What to work on — If a line in the data has the string "NADP", please show it.

Records excerpted from a collection —
Glutathione metabolism in Escherichia coli STEC MHI813
Subsystem of AGORA2 Escherichia coli STEC MHI813, a genome-scale metabolic model of Escherichia coli STEC MHI813, version 2.01. It holds 8 reactions and 13 genes.

reaction | equation | compartment | EC | gene rule | PMID
5GLUP5T1: (5-Glutamyl)-peptide:amino-acid 5-glutamyltransferase | L-3-Cyanoalanine + L-glutamate + proton ⇌ gamma-Glutamyl-beta-cyanoalanine + Water | cytosol | 2.3.2.2 | BD16_RS06085 | -
5GLUP5T2: (5-Glutamyl)-peptide:amino-acid 5-glutamyltransferase | L-3-Cyanoalanine + L-glutamate + 2 proton → gamma-Glutamyl-3-aminopropiononitrile + Carbon dioxide + Water | cytosol | 2.3.2.2 | BD16_RS06085 | -
AMPTASECG: Alanyl Aminopeptidase (Cys-Gly) | L-cysteinylglycine + Water → L-cysteine + Glycine | cytosol | 3.4.11.1, 3.4.11.2, 3.4.11.23, 3.4.13.-, 3.4.13.18 | BD16_RS00180 or BD16_RS01645 or BD16_RS11260 or BD16_RS19375 or BD16_RS22605 or BD16_RS19910 or BD16_RS10620 or (BD16_RS19910 or BD16_RS01370) | -
GLUCYS: Gamma-Glutamylcysteine Synthetase | ATP + L-cysteine + L-glutamate → ADP + gamma-L-Glutamyl-L-cysteine + proton + hydrogenphosphate | cytosol | 6.3.2.2 | BD16_RS09905 | -
GTHS: Glutathione Synthetase | ATP + gamma-L-Glutamyl-L-cysteine + Glycine → ADP + Reduced glutathione + proton + hydrogenphosphate | cytosol | 6.3.2.3 | BD16_RS08485 | -
GTHP: Glutathione Peroxidase | 2 Reduced glutathione + Hydrogen peroxide → Oxidized glutathione + 2 Water | cytosol | 1.11.1.9 | BD16_RS15185 | -
GTHRD: glutathione disulfide reductase | 2 Reduced glutathione + Nicotinamide adenine dinucleotide phosphate ⇌ Oxidized glutathione + proton + Nicotinamide adenine dinucleotide phosphate - reduced | cytosol | 1.8.1.7 | BD16_RS05740 | -
GGTA: Gamma-glutamyltransferase | L-cysteinylglycine + L-glutamate → Reduced glutathione + Water | cytosol | 2.3.2.2 | BD16_RS06085 | -

Genes: BD16_RS06085, BD16_RS00180, BD16_RS01645, BD16_RS11260, BD16_RS19375, BD16_RS22605, BD16_RS19910, BD16_RS10620, BD16_RS01370, BD16_RS09905, BD16_RS15185, BD16_RS05740, BD16_RS08485
[Fatty acid biosynthesis, initiation (module M00082, complete in this genome)]
(1) Acetyl-CoA => Malonyl-CoA. ATP + Acetyl-CoA + HCO3- <=> ADP + Orthophosphate + Malonyl-CoA (R00742, EC 6.4.1.2). Catalysed by acetyl-CoA carboxylase, biotin carboxylase subunit: FRZ61_14300; acetyl-CoA carboxylase carboxyl transferase subunit alpha: accA (FRZ61_42470); acetyl-CoA carboxylase carboxyl transferase subunit beta: accD (FRZ61_01980); acetyl-CoA carboxylase biotin carboxyl carrier protein: FRZ61_06630, accB (FRZ61_14310).
(2) Malonyl-CoA => Malonyl-[acyl-carrier protein]. Malonyl-CoA + Acyl-carrier protein <=> CoA + Malonyl-[acyl-carrier protein] (R01626, EC 2.3.1.39). Catalysed by [acyl-carrier-protein] S-malonyltransferase: FRZ61_30930.
(3) From the substrate of step 1: Acetyl-CoA => Acetyl-[acyl-carrier protein]. Reaction R01624. No gene of this genome is placed on this step.
(4) Acetyl-[acyl-carrier protein] + Malonyl-[acyl-carrier protein] => Acetoacetyl-[acp]. Reaction R04355 (FRZ61_29260, fabF, FRZ61_12670, FRZ61_30900), as in step 1 of module M00083.
  Alternative to steps 3-4: Acetyl-CoA + Malonyl-[acyl-carrier protein] => Acetoacetyl-[acp]. Acetyl-CoA + Malonyl-[acyl-carrier protein] <=> Acetoacetyl-[acp] + CoA + CO2 (R10707, EC 2.3.1.180). Catalysed by 3-oxoacyl-[acyl-carrier-protein] synthase III: fabH (FRZ61_26370).

[Further reactions]
  Hexadecanoic acid => Palmitoyl-CoA. ATP + Hexadecanoic acid + CoA <=> AMP + Palmitoyl-CoA + Diphosphate (R01280, EC 6.2.1.3). Catalysed by long-chain-fatty-acid---CoA ligase: FRZ61_40020, FRZ61_47720, FRZ61_51380, FRZ61_51820.
  Hexadecanoyl-[acp] => 3-Oxostearoyl-[acp]. Hexadecanoyl-[acp] + Malonyl-[acyl-carrier protein] <=> 3-Oxostearoyl-[acp] + Acyl-carrier protein + CO2 (R07762, EC 2.3.1.179, 2.3.1.41). Catalysed by 3-oxoacyl-[acyl-carrier-protein] synthase I: FRZ61_29260; 3-oxoacyl-[acyl-carrier-protein] synthase II: fabF, FRZ61_12670, FRZ61_30900.
  3-Oxostearoyl-[acp] => (3R)-3-Hydroxyoctadecanoyl-[acyl-carrier protein]. 3-Oxostearoyl-[acp] + NADPH + H+ <=> (3R)-3-Hydroxyoctadecanoyl-[acyl-carrier protein] + NADP+ (R07763, EC 1.1.1.100). Catalysed by 3-oxoacyl-[acyl-carrier protein] reductase: FRZ61_07990, FRZ61_10630, FRZ61_13960, FRZ61_21690, fabG, FRZ61_28500, FRZ61_35520, FRZ61_41110, FRZ61_51310.
  (3R)-3-Hydroxyoctadecanoyl-[acyl-carrier protein] => (2E)-Octadecenoyl-[acp]. (3R)-3-Hydroxyoctadecanoyl-[acyl-carrier protein] <=> (2E)-Octadecenoyl-[acp] + H2O (R07764, EC 2.3.1.-, 4.2.1.-). Catalysed by 3-hydroxyacyl-[acyl-carrier-protein] dehydratase: FRZ61_12650, fabZ.
  (2E)-Octadecenoyl-[acp] => Octadecanoyl-[acyl-carrier protein]. (2E)-Octadecenoyl-[acp] + NADH + H+ <=> Octadecanoyl-[acyl-carrier protein] + NAD+ (R07765, EC 1.3.1.9). Catalysed by enoyl-[acyl-carrier protein] reductase I: fabI, FRZ61_37730; enoyl-[acyl-carrier protein] reductase II: FRZ61_42260.

[Modules complete in this genome]
  beta-Oxidation, acyl-CoA synthesis (M00086)
  Fatty acid biosynthesis, initiation (M00082)
  Fatty acid biosynthesis, elongation (M00083)
  beta-Oxidation (M00087)
310. oxidation of 4-OH-midazolam to 1,4-Dihydroxy-midazolam in hepatocytes (MAR12318), EC 1.14.13.-, 1.14.14.1
   H+ + NADPH + O2 + 4-OH-midazolam -> H2O + NADP+ + 1,4-Dihydroxy-midazolam  (endoplasmic reticulum)
   Genes: CYP3A5 or CYP3A4
   Evidence: PMID 8689807, 3196361, 8185679, 18256203, 17635335 Closed in the default model.

311. 14HMDZitr (MAR12878)
   1,4-Dihydroxy-midazolam [endoplasmic reticulum] -> 1,4-Dihydroxy-midazolam [cytosol] Closed in the default model.

312. efflux of 1,4-Dihydroxy-midazolam into hepatic vein (MAR12320)
   1,4-Dihydroxy-midazolam [cytosol] -> 1,4-Dihydroxy-midazolam [extracellular]
   Evidence: PMID 18256203, 7199324 Closed in the default model.

313. oxidation of 1-OH-midazolam to 1,4-Dihydroxy-midazolam in hepatocytes (MAR12319), EC 1.14.13.-, 1.14.14.1
   H+ + NADPH + O2 + 1'-OH-midazolam -> H2O + NADP+ + 1,4-Dihydroxy-midazolam  (endoplasmic reticulum)
   Genes: CYP3A5 or CYP3A4
   Evidence: PMID 8689807, 3196361, 8185679, 18256203, 17635335 Closed in the default model.

314. demthylation of 15-O-desmethyl tacrolimus to 13,15-O-didesmethyl tacrolimus in hepatocytes (MAR12321)
   H+ + SAH + 15-DMT or M-III, 15-O-desmethyl tacrolimus -> SAM + 13,15-O-didesmethyl tacrolimus  (endoplasmic reticulum)
   Evidence: PMID 12190331, 7536652, 17965516 Closed in the default model.

315. demethylation of 15-O-desmethyl tacrolimus to 15, 31-O-Didesmethyl-tacrolimus in hepatocytes (MAR12325)
   H+ + SAH + 15-DMT or M-III, 15-O-desmethyl tacrolimus -> SAM + 15,31-O-Didesmethyl-tacrolimus  (endoplasmic reticulum)
   Evidence: PMID 12190331, 7536652, 17965516 Closed in the default model.

316. 1531TACRitr (MAR12880)
   15,31-O-Didesmethyl-tacrolimus [endoplasmic reticulum] -> 15,31-O-Didesmethyl-tacrolimus [cytosol] Closed in the default model.

317. efflux of 15, 31-O-Didesmethyl-tacrolimus into bile (MAR12326)
   ATP [cytosol] + H2O [cytosol] + 15,31-O-Didesmethyl-tacrolimus [cytosol] -> ADP [cytosol] + H+ [cytosol] + Pi [cytosol] + 15,31-O-Didesmethyl-tacrolimus [extracellular]
   Evidence: PMID 10348790, 17965516, 12190331, 7534100 Closed in the default model.

318. exit of 15, 31-O-Didesmethyl-tacrolimus into hepatic vein (MAR12327)
   15,31-O-Didesmethyl-tacrolimus [cytosol] -> 15,31-O-Didesmethyl-tacrolimus [extracellular]
   Evidence: PMID 10348790, 17965516, 12190331, 7534100 Closed in the default model.

319. demethylation of 31-O-desmethyl tacrolimus to 15, 31-O-Didesmethyl-tacrolimus in hepatocytes (MAR12328)
   H+ + SAH + 31-DMT or M-II, 31-O-desmethyl tacrolimus -> SAM + 15,31-O-Didesmethyl-tacrolimus  (endoplasmic reticulum)
   Evidence: PMID 12190331, 7536652, 17965516 Closed in the default model.
De Novo Triacylglycerol Biosynthesis TG(20:0/14:0/i-20:0) (SMP0033666, PW034568)

Organism: Homo sapiens
Category: Metabolic

Description:
A triglyceride (TG, triacylglycerol, TAG, or triacylglyceride) is an ester derived from glycerol and three fatty acids. Triglycerides are the main constituents of body fat in humans and other animals, as well as vegetable fat. They are also present in the blood to enable the bidirectional transference of adipose fat and blood glucose from the liver, and are a major component of human skin oils. (Wikipedia) De novo biosynthesis of triglycerides is also known as the phosphatidic acid pathway, and it is mainly associated with the liver and adipose tissue. All membrane-localized enzymes are coloured dark green in the image. First, dihydroxyacetone phosphate (or glycerone phosphate) from glycolysis is used by the cytosolic enzyme glycerol-3-phosphate dehydrogenase [NAD(+)] to synthesize sn-glycerol 3-phosphate. Second, the mitochondrial outer membrane enzyme glycerol-3-phosphate acyltransferase esterifies an acyl-group to the sn-1 position of sn-glycerol 3-phosphate to form 1-acyl-sn-glycerol 3-phosphate (lysophosphatidic acid or LPA). The next three steps are localized to the endoplasmic reticulum membrane. The enzyme 1-acyl-sn-glycerol-3-phosphate acyltransferase converts LPA into phosphatidic acid (1,2-diacyl-sn-glycerol 3-phosphate) by esterifying an acyl-group to the sn-2 position of the glycerol backbone. Next, magnesium-dependent phosphatidate phosphatase catalyzes the conversion of phosphatidic acid into diacylglycerol. Last, the enzyme diacylglycerol O-acyltransferase synthesizes triacylglycerol from diacylglycerol and a fatty acyl-CoA.

Reactions and transport:
1. NADH + Dihydroxyacetone phosphate + Hydrogen Ion => NAD + Glycerol 3-phosphate; enzyme: Glycerol-3-phosphate dehydrogenase [NAD(+)], cytoplasmic (GPD1)
2. Eicosanoyl-CoA + Glycerol 3-phosphate => Coenzyme A + LPA(20:0/0:0); enzyme: Glycerol-3-phosphate acyltransferase 1, mitochondrial (GPAM)
3. LPA(20:0/0:0) + Tetradecanoyl-CoA => Coenzyme A + PA(20:0/14:0); enzyme: 1-acyl-sn-glycerol-3-phosphate acyltransferase alpha (AGPAT1)
4. Water + PA(20:0/14:0) => DG(20:0/14:0/0:0) + Phosphate; enzyme: Phosphatidate phosphatase LPIN1 (LPIN1)
5. DG(20:0/14:0/0:0) + Isoeicosanoyl-CoA => Coenzyme A + TG(20:0/14:0/i-20:0); enzyme: Diacylglycerol O-acyltransferase 1 (DGAT1)

Linked pathways:
Glycolysis via Dihydroxyacetone phosphate

Proteins:
Glycerol-3-phosphate acyltransferase 1, mitochondrial (GPAM, Q9HCL2); Glycerol-3-phosphate dehydrogenase [NAD(+)], cytoplasmic (GPD1, P21695); 1-acyl-sn-glycerol-3-phosphate acyltransferase alpha (AGPAT1, Q99943); Diacylglycerol O-acyltransferase 1 (DGAT1, O75907); Phosphatidate phosphatase LPIN1 (LPIN1, Q14693)

Metabolites:
Coenzyme A; DG(20:0/14:0/0:0); Dihydroxyacetone phosphate; Eicosanoyl-CoA; Glycerol 3-phosphate; Hydrogen Ion; Isoeicosanoyl-CoA; LPA(20:0/0:0); NAD; NADH; PA(20:0/14:0); Phosphate; TG(20:0/14:0/i-20:0); Tetradecanoyl-CoA; Water

References:
PMID 18238778, PMID 21873652, PMID 16214399, PMID 8944226, PMID 24549054, PMID 7772607, PMID 14702039, PMID 17974005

Result for this task —
  3-Oxostearoyl-[acp] => (3R)-3-Hydroxyoctadecanoyl-[acyl-carrier protein]. 3-Oxostearoyl-[acp] + NADPH + H+ <=> (3R)-3-Hydroxyoctadecanoyl-[acyl-carrier protein] + NADP+ (R07763, EC 1.1.1.100). Catalysed by 3-oxoacyl-[acyl-carrier protein] reductase: FRZ61_07990, FRZ61_10630, FRZ61_13960, FRZ61_21690, fabG, FRZ61_28500, FRZ61_35520, FRZ61_41110, FRZ61_51310.
   H+ + NADPH + O2 + 4-OH-midazolam -> H2O + NADP+ + 1,4-Dihydroxy-midazolam  (endoplasmic reticulum)
   H+ + NADPH + O2 + 1'-OH-midazolam -> H2O + NADP+ + 1,4-Dihydroxy-midazolam  (endoplasmic reticulum)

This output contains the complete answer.